(The Day I Met the Biggest Hillbillies in Existence, Almost Got Barbecued, and Agreed to Flash an Old Pervert. KILL ME.)
I AM LOSING MY FREAKING MIND.
Like, I thought meeting Goku was bad. I thought shooting a kid in the face and him walking it off was the worst thing that could happen. I thought sleeping next to a feral child who used me as a pillow was the lowest point of my life. BUT NO.
TODAY, I MET THE BIGGEST BUNCH OF BACKWOODS HILLBILLIES EVER, AND I THINK I LOST BRAIN CELLS JUST BY BEING NEAR THEM.
First of all, we roll up to this mountain, and guess what? IT'S ON FIRE. Like, the whole thing! Like, who just lives on top of a BLAZING DEATH TRAP and thinks that's normal?!
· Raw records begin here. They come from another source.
Organism: Sus scrofa
Source: Gene Ontology annotations
Aspect: cellular component
Further genes annotated only to more specific terms: 1417
Evidence codes: IBA biological aspect of ancestor; IEA electronic annotation; ISS sequence or structural similarity

Genes annotated directly (8):
- CDH5 (cadherin 5): located in, ISS
- CLDN1 (claudin 1): part of, IEA
- DSG1 (desmoglein 1): located in, IEA; ISS
- FER (FER tyrosine kinase): colocalizes with, IEA
- GJA1: located in, IEA; ISS
- KDF1 (keratinocyte differentiation factor 1): is active in, IBA | located in, IEA
- P2RX6 (purinergic receptor P2X 6): is active in, IBA | located in, IEA
- PTPRR (protein tyrosine phosphatase receptor type R): is active in, IBA | located in, IEA

Genes annotated directly: located in, IEA (113):
- ABCA7 (ATP binding cassette subfamily A member 7)
- ABCC1 (ATP binding cassette subfamily C member 1)
- ADD1 (adducin 1)
- ADGRB1 (adhesion G protein-coupled receptor B1)
- AFDN
- AGER (advanced glycosylation end-product specific receptor)
- AMOT (angiomotin)
- AMOTL2 (angiomotin like 2)
- APC (APC regulator of WNT signaling pathway)
- ARHGAP21 (Rho GTPase activating protein 21)
- ARVCF (ARVCF delta catenin family member)
- ATP23 (ATP23 metallopeptidase and ATP synthase assembly factor homolog)
- BMPR2 (bone morphogenetic protein receptor type 2)
- C9H11orf52 (chromosome 9 C11orf52 homolog)
- CASK (calcium/calmodulin dependent serine protein kinase)
- CCDC85C (coiled-coil domain containing 85C)
- CCDC88C (coiled-coil domain containing 88C)
- CDC42SE1 (CDC42 small effector 1)
- CDH1 (cadherin 1)
- CDH17 (cadherin 17)
- CDH2 (cadherin 2)
- CDH3 (cadherin 3)
- CDH6 (cadherin 6)
- CGNL1 (cingulin like 1)
- CHRM2 (cholinergic receptor muscarinic 2)
- CHRM3 (cholinergic receptor muscarinic 3)
- CHRM4 (cholinergic receptor muscarinic 4)
- CHRM5 (cholinergic receptor muscarinic 5)
- CLCA2 (chloride channel accessory 2)
- CLDN9 (claudin 9)
- CLMP (CXADR like membrane protein)
- CRB2
- CRB3
- CTNNB1 (catenin beta 1)
- CTNND2 (catenin delta 2)
- CXADR
- DLG2 (discs large MAGUK scaffold protein 2)
- DLG5 (discs large MAGUK scaffold protein 5)
- DPEP1 (dipeptidase 1)
- DSC3 (desmocollin 3)
- DSG3 (desmoglein 3)
- DSP (desmoplakin)
- DTNA (dystrobrevin alpha)
- EPB41L3 (erythrocyte membrane protein band 4.1 like 3)
- EPHA2 (EPH receptor A2)
- ERBIN (erbb2 interacting protein)
- F11R (F11 receptor)
- FBLIM1 (filamin binding LIM protein 1)
- FERMT1 (FERM domain containing kindlin 1)
- FERMT2 (FERM domain containing kindlin 2)
- GID8 (GID complex subunit 8 homolog)
- GJB3
- GJB4
- GJB6
- HMCN1 (hemicentin 1)
- HMCN2 (hemicentin 2)
- HYCC2 (hyccin PI4KA lipid kinase complex subunit 2)
- IQGAP1 (IQ motif containing GTPase activating protein 1)
- ITGA5 (integrin subunit alpha 5)
- ITGB4 (integrin subunit beta 4)
- JUP
- KCNA1 (potassium voltage-gated channel subfamily A member 1)
- KDR (kinase insert domain receptor)
- LAMA1 (laminin subunit alpha 1)
- LIMK1 (LIM domain kinase 1)
- LNX1 (ligand of numb-protein X 1)
- LSR (lipolysis stimulated lipoprotein receptor)
- MAGI1 (membrane associated guanylate kinase, WW and PDZ domain containing 1)
- MAGI3 (membrane associated guanylate kinase, WW and PDZ domain containing 3)
- MFAP3L (microfibril associated protein 3 like)
- MICALL1 (MICAL like 1)
- MLKL (mixed lineage kinase domain like pseudokinase)
- MPP7 (MAGUK p55 scaffold protein 7)
- MYO7A (myosin VIIA)
- NEU1 (neuraminidase 1)
- NHS (NHS actin remodeling regulator)
- NHSL3 (NHS like 3)
- NLGN3 (neuroligin 3)
- P2RX4 (purinergic receptor P2X 4)
- PAK4 (p21 (RAC1) activated kinase 4)
- PALS1 (protein associated with LIN7 1, MAGUK p55 family member)
- PARD3
- PARD3B
- PARD6A
- PATJ
- PCDH1 (protocadherin 1)
- PCDH7 (protocadherin 7)
- PDPN (podoplanin)
- PKP2 (plakophilin 2)
- PKP3 (plakophilin 3)
- PKP4 (plakophilin 4)
- PLEKHA7 (pleckstrin homology domain containing A7)
- PLEKHG6 (pleckstrin homology and RhoGEF domain containing G6)
- POPDC1 (popeye domain cAMP effector 1)
- PTK2B (protein tyrosine kinase 2 beta)
- PTPRJ (protein tyrosine phosphatase receptor type J)
- RAP1A (RAP1A, member of RAS oncogene family)
- SCRIB
- SLC16A10 (solute carrier family 16 member 10)
- SLC2A12 (solute carrier family 2 member 12)
- SLC7A2 (solute carrier family 7 member 2)
- SLCO4A1 (solute carrier organic anion transporter family member 4A1)
- SLIT3 (slit guidance ligand 3)
- SMAGP
- SRC (SRC proto-oncogene, non-receptor tyrosine kinase)
- STRN (striatin)
- TBC1D2 (TBC1 domain family member 2)
- TBC1D24 (TBC1 domain family member 24)
- TIAM1 (TIAM Rac1 associated GEF 1)
- TJP1
- TJP3
- VASP (vasodilator stimulated phosphoprotein)
- XIRP2 (xin actin binding repeat containing 2)

Genes annotated directly: is active in, IBA (15):
A0A8W4FE76, ACTN2, ACTN3, EPPK1, IGSF21, PTPN5, PTPN7, SCHIP1, SPTA1, SPTAN1, SPTB, SPTBN1, SPTBN2, SPTBN4, SPTBN5

GO term: cell junction
A cellular component that forms a specialized region of connection between two or more cells, or between a cell and the extracellular matrix, or between two membrane-bound components of a cell, such as flagella.
Identifier: GO:0030054
Parent terms: is a cellular anatomical structure
Child terms with annotated genes: synapse (1078); anchoring junction (526)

Oh, but then the biggest caveman I have EVER SEEN starts swinging an axe at us. This dude is built like a whole apartment complex, and he's just screaming about "intruders" and how he's gonna split us in half. HELLO?! WE'RE KIDS! (Well, I'm a teenager, which is practically an adult, but still.)
AND THEN—OH MY KAMI—I meet his daughter.
I just—words fail me.
This girl is riding a whole dinosaur like it's a Vespa and hurling laser boomerangs at us while screaming something about "husbands" and "honor." And the SECOND she lays eyes on Goku, she's all "Ooooh, he's cute!"
SWEETIE, HE HASN'T SHOWERED SINCE BIRTH.
And then she starts giggling about marrying him because, apparently, one mountain hick recognizes another, and I am so done.
Oh, and guess what? Her dad? The fire-castle guy? YEAH, HE ACTUALLY KNOWS THE GUY WE NEED TO FIND—Master Roshi, that creepy old hermit. But do we get to just ask him to put out the fire? NOOOOO.
We have to find him first. And he lives on some tiny island in the middle of the ocean because of course he does.
This journey is literally trying to kill me.